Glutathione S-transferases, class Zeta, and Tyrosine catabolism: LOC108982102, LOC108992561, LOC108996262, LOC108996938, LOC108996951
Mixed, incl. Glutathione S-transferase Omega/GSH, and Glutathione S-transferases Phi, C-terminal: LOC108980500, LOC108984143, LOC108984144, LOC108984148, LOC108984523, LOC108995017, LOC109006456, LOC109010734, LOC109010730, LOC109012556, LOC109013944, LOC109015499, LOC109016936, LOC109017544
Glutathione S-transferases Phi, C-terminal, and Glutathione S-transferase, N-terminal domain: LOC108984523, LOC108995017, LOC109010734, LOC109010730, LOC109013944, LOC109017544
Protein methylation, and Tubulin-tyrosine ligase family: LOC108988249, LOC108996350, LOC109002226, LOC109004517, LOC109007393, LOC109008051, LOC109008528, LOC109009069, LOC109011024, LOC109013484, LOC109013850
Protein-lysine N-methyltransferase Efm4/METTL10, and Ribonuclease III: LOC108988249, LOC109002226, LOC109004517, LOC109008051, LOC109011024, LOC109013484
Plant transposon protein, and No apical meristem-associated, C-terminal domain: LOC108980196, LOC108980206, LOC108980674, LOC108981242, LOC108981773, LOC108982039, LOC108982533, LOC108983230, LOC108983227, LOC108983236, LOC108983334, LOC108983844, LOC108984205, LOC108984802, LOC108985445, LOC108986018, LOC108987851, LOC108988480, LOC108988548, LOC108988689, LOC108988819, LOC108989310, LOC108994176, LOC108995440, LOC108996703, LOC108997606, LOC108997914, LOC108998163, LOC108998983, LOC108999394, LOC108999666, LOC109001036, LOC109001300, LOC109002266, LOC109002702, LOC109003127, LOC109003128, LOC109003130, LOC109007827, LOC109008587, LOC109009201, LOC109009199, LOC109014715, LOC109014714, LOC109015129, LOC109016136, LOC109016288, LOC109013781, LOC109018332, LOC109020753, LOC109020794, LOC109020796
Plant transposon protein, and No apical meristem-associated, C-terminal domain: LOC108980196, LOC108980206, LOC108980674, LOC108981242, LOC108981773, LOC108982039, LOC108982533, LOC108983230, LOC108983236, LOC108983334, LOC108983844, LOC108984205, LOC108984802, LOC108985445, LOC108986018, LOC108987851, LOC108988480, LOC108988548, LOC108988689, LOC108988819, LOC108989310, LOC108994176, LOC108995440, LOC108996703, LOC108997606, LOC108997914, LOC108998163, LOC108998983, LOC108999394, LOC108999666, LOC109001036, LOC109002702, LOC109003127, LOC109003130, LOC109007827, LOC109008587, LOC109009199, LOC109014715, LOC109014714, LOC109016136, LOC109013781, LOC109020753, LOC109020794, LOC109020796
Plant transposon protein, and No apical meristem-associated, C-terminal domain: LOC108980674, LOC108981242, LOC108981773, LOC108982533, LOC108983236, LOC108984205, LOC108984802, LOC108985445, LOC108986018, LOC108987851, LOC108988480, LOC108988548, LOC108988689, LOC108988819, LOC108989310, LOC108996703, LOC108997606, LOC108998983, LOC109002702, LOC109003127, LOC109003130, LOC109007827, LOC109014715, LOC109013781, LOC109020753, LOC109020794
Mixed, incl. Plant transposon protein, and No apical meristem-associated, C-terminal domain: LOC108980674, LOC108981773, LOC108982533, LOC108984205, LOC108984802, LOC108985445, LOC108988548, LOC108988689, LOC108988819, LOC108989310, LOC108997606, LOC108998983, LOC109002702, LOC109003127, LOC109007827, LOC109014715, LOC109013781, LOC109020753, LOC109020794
===============
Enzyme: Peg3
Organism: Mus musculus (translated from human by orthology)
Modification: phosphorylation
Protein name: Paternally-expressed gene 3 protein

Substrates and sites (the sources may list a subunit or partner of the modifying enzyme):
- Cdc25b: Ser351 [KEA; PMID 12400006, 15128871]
===============
TASK TO COMPLETE
Your answer should be a single number, namely how many lines of the data above hold "transferases".

RESPONSE
3